### What is expected
State how many lines of the records contain the string "Deoxy", and give no other information.

### Records for the exercise
One subsystem of AGORA2 Cloacibacillus evryensis DSM 19522, a genome-scale metabolic model of Cloacibacillus evryensis DSM 19522, version 2.01: 3 reactions and 2 genes.

- 5-Deoxy glucuronic acid <=> 2-deoxy-5-keto-D-gluconic acid in the cytosol. 5-deoxy-glucuronate isomerase (EC 5.3.1.-) (EC 5.3.1.30), encoded by g.216301.CDS.215.
- ATP + 2-deoxy-5-keto-D-gluconic acid => ADP + 6-phosphonato-5-dehydro-2-deoxy-D-gluconate(3-) + proton in the cytosol. 2-Deoxy-5-Keto-D-gluconate kinase (EC 2.7.1.92), encoded by g.216301.CDS.215 and unknown gene.
- myo-inositol + Nicotinamide adenine dinucleotide => 2-Inosose + proton + Nicotinamide adenine dinucleotide - reduced in the cytosol. inositol 2 dehydrogenase (EC 1.1.1.18), encoded by g.216301.CDS.2333.

Subsystem: Inositol phosphate metabolism
MAPK signaling pathway - fly - Cricetulus griseus (Chinese hamster)
KEGG pathway cge04013
Organism: Cricetulus griseus (Chinese hamster) (Eukaryotes > Animals > Mammals > Rodents)
Class: Environmental Information Processing > Signal transduction

The mitogen-activated protein kinase (MAPK) signaling cascades that are highly conserved from yeast to mammals use protein phosphorylation to convey signals intracellularly, and play a crucial role in mitosis, apoptosis, motility and metabolism. In fruit fly, three major classes of MAPK pathways have been distinguished with little or no redundancy, including extracellular signal-regulated kinase (ERK) / Rolled, c-Jun N-terminal kinase (JNK) / Bsk, and p38 kinase. Signals from growth factors or mitogens are dominantly transduced by the ERK pathway, whereas the JNK and p38 pathways are activated mostly by environmental stresses. The MAPK signaling cascades are typically linked to regulation of gene expression, because transcription factors are often the targets of regulatory phosphorylation events.

Interactions and regulation (reference wiring, genes placed by orthology):
  Egfr activates Shc1.
  Shc1 activates Sos1/Sos2.
  Sos1/Sos2 activates Kras group (Kras, 100771078 [KRAS], 113837633 [KRAS], 113837935 [KRAS], 113837956 [KRAS], 113837960 [KRAS], 113838098 [KRAS], 113838146 [KRAS], 113838228 [KRAS], 113838326 [KRAS], 113838417 [KRAS], 113838488 [KRAS], 113838583 [KRAS], 113838653 [KRAS], 113838676 [KRAS], 113838679 [KRAS], 113838692 [KRAS], 113838722 [KRAS], 113838746 [KRAS], 113838796 [KRAS], 113838818 [KRAS], 113838871 [KRAS], 113838872 [KRAS], 113838876 [KRAS], 113838892 [KRAS], 113838898 [KRAS], 113838914 [KRAS], 113838921 [KRAS], 113838942 [KRAS], 113838943 [KRAS], 113839007 [KRAS], 113839011 [KRAS], 113839127 [KRAS], 118239746 [KRAS], 118239767 [KRAS], 118239768 [KRAS], 118239770 [KRAS], 118239801 [KRAS], 118239825 [KRAS]).
  Kras group activates Braf.
  Braf binds Ywhaq group (Ywhaq, Ywhab, Ywhaz, 100758637 [YWHAB_Q_Z]).
  Braf phosphorylates Map2k1/103158537 [MAP2K1]/113835540 [MAP2K1].
  Map2k1/103158537 [MAP2K1]/113835540 [MAP2K1] phosphorylates Mapk3/Mapk1.
  Mapk3/Mapk1 inhibits Cic, Tle3 group (Tle3, Tle2, Tle6, Tle1, Tle7, 100762258 [GRO]) and Etv6 by phosphorylation.
  Mapk3/Mapk1 phosphorylates Ets1.
  Ets1 induces expression of Prox1.
  Tle3 group represses expression of Nr2e1.
  Cic represses expression of Nr2e1.
  Etv6 represses expression of Prox1.
  Rasa1 inhibits Kras group.
  Ros1 activates Grb2 and Ptpn11.
  Grb2 activates Sos1/Sos2.
  Ptpn11 activates Grb2.
  Spry2 inhibits Grb2.
  Spry2 activates Rasa3.
  Rasa3 inhibits Kras group.
  Ppp2cb/Ppp2ca/103164195 [PPP2C] dephosphorylates Ksr2 and Braf.
  Ksr2 binds Ywhaq group.
  Cnksr2 activates Braf.
  Cnksr2 binds Samd12/Samd10.
  Ipo7 activates Mapk3/Mapk1.
  Xpo1 inhibits Etv6.
  Siah1 binds Tbl1xr1/100755304 [TBL1].
  Siah1 activates Ube2d2 group (Ube2d2, Ube2d4, Ube2d1, 100760048 [UBE2D], 100760666 [UBE2D], 100763486 [UBE2D], 118239383 [UBE2D]).
  Frk phosphorylates Dok2.
  Src phosphorylates Dok2.
  Tec phosphorylates Dok2.
  Rreb1 inhibits 113834001 [JUN].
  113834001 [JUN] induces expression of Bmp4, Pfn1 group (Pfn1, Profilin-2, Pfn4, Pfn2, Pfn3) and Dusp10.
  Dusp10 inhibits Mapk9/Mapk8/100754361 [JNK] by dephosphorylation.
  Mapk9/Mapk8/100754361 [JNK] phosphorylates 113834001 [JUN].
  Mapk9/Mapk8/100754361 [JNK] inhibits Etv6 by phosphorylation.
  Etv6 represses expression of Bmp4, Pfn1 group and Dusp10.
  Rac1/113837706 [RAC1] activates Tnik and Map3k9.
  Tnik phosphorylates Map3k9 and Map3k7.
  Tnik binds Traf6.
  Traf6 binds Map3k7.
  Map3k7 phosphorylates Map2k7 and Map2k4.
  Map2k4 phosphorylates Mapk9/Mapk8/100754361 [JNK].
  Map2k7 phosphorylates Mapk9/Mapk8/100754361 [JNK].
  Map3k9 phosphorylates Map2k7.
  Ppm1b inhibits Map3k9 and Map3k7 by dephosphorylation.
  Strn4/Strn3/Strn binds Mapk9/Mapk8/100754361 [JNK], Map2k7 and 113834001 [JUN].
  Cyld activates Traf6.
  Tab2 binds Traf6 and Map3k7.
  Map3k4 phosphorylates Map2k3.
  Map2k3 phosphorylates Mapk14 group (Mapk14, Mapk12, Mapk11, Mapk13).
  Mapk14 group phosphorylates Atf2 and Mef2a.
  Mapk14 group indirectly induces expression of Tbx2.
  Atf2 induces expression of Duox2/Duox1.
  Mef2a induces expression of Sod2.
  Map3k5 phosphorylates Map2k3.
  Map3k7 phosphorylates Map2k3.
  Map3k9 phosphorylates Map2k3.
  Bmp4 activates 100774629 [BMPR1B].
  100774629 [BMPR1B] acts indirectly on Mapk14 group.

### Solution to the problem
2